Years ago when he first came into practice one of his patients was a refined gentlewoman dying in utter poverty, and in this moment he

recalled the substance of her words, as he had done on many other

occasions: "Nearly everyone has sympathy for the pain they can see,"

she had said; 'the children in the mines, the factory workers, those on the land, they all elicit sympathy from thinking people. I have always worked to help the poor, and when I say to them I understand their

plight they always answer, "You'll never know what misery is like, miss." But there is a misery of the mind, doctor, a misery of the spirit that the poor fortunately know nothing about, because you have to have a certain amount of education before you are introduced to the torture chambers of the mind, wherein the membranes, sensitized by your early environment, sharpen the agony of living. "
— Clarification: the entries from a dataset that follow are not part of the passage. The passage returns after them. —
Organism: Homo sapiens
Source: Harmonizome dataset GeneRIF Biological Term Annotations
Set type: biological term
Association: gene-biological term associations from literature-supported statements describing functions of genes
Measurement: association by literature curation

Genes (57):
- POMC (proopiomelanocortin)
- CRP (C-reactive protein)
- TYROBP (transmembrane immune signaling adaptor TYROBP)
- ANKK1 (ankyrin repeat and kinase domain containing 1)
- VDR (vitamin D receptor)
- CHRNA2 (cholinergic receptor nicotinic alpha 2 subunit)
- SLC6A4 (solute carrier family 6 member 4)
- GABRA4 (gamma-aminobutyric acid type A receptor subunit alpha4)
- ITLN1 (intelectin 1)
- ACADVL (acyl-CoA dehydrogenase very long chain)
- S100B (S100 calcium binding protein B)
- MAOA (monoamine oxidase A)
- HCRT (hypocretin neuropeptide precursor)
- MT-TI (mitochondrially encoded tRNA isoleucine)
- BDNF (brain derived neurotrophic factor)
- DLG4 (discs large MAGUK scaffold protein 4)
- LIN28B (lin-28 RNA binding posttranscriptional regulator B)
- GRIN3A (glutamate ionotropic receptor NMDA type subunit 3A)
- GRIN1 (glutamate ionotropic receptor NMDA type subunit 1)
- IL6 (interleukin 6)
- TP53 (tumor protein p53)
- CRHR1 (corticotropin releasing hormone receptor 1)
- GCDH (glutaryl-CoA dehydrogenase)
- MBL2 (mannose binding lectin 2)
- NR3C1 (nuclear receptor subfamily 3 group C member 1)
- ESR1 (estrogen receptor 1)
- ANGPTL3 (angiopoietin like 3)
- IGF1 (insulin like growth factor 1)
- DEL22Q11.2 (Chromosome 22q11.2 deletion syndrome, distal)
- NPY (neuropeptide Y)
- TTC12 (tetratricopeptide repeat domain 12)
- NRG1 (neuregulin 1)
- CHRNA5 (cholinergic receptor nicotinic alpha 5 subunit)
- DBH (dopamine beta-hydroxylase)
- DRD4 (dopamine receptor D4)
- RANBP2 (RAN binding protein 2)
- ALDH2 (aldehyde dehydrogenase 2 family member)
- ADH1B (alcohol dehydrogenase 1B (class I), beta polypeptide)
- IGFBP3 (insulin like growth factor binding protein 3)
- NR1H3 (nuclear receptor subfamily 1 group H member 3)
- MC4R (melanocortin 4 receptor)
- GH1 (growth hormone 1)
- NOS3 (nitric oxide synthase 3)
- CHRNB3 (cholinergic receptor nicotinic beta 3 subunit)
- PICALM (phosphatidylinositol binding clathrin assembly protein)
- AMH (anti-Mullerian hormone)
- SRCAP (Snf2 related CREBBP activator protein)
- CYP17A1 (cytochrome P450 family 17 subfamily A member 1)
- TLR4 (toll like receptor 4)
- NR3C1P1 (nuclear receptor subfamily 3 group C member 1 pseudogene 1)
- GAD2 (glutamate decarboxylase 2)
- CHRNA6 (cholinergic receptor nicotinic alpha 6 subunit)
- OPRM1 (opioid receptor mu 1)
- ALK (ALK receptor tyrosine kinase)
- COMT (catechol-O-methyltransferase)
- DRD2 (dopamine receptor D2)
- ESR2 (estrogen receptor 2)

Gene set: adolescence
L-fuconate dehydratase activity
Xenopus tropicalis, Gene Ontology annotations

Catalysis of the reaction: L-fuconate = 2-dehydro-3-deoxy-L-fuconate + H2O.

Identifier: GO:0050023
Synonyms: L-fuconate hydratase activity
Parent terms: is a hydro-lyase activity
Aspect: molecular function
Evidence codes: IEA electronic annotation

Genes annotated directly (1):
- enosf1 (enolase superfamily member 1): enables, IEA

The misery of the spirit that the poor know nothing of. It was quite true. The poor were inured to misery from their birth, and they seemed to withstand misfortune with a stoicism because it was untouched by the torture of the mind.

He looked down on to the hands held within his and felt the. movement of her thumb unconsciously scratching at his knuckle, which was a sure sign of the tension within her, the tension that would eventually, and not so very far ahead,

snap her nerves into a mental illness. And so he shook the hands up

and down vigorously, saying, "It may all be for the best. One never knows at the time why these things happen, but looking back you see

they are for the best. And don't ever feel you're alone, do you hear me?"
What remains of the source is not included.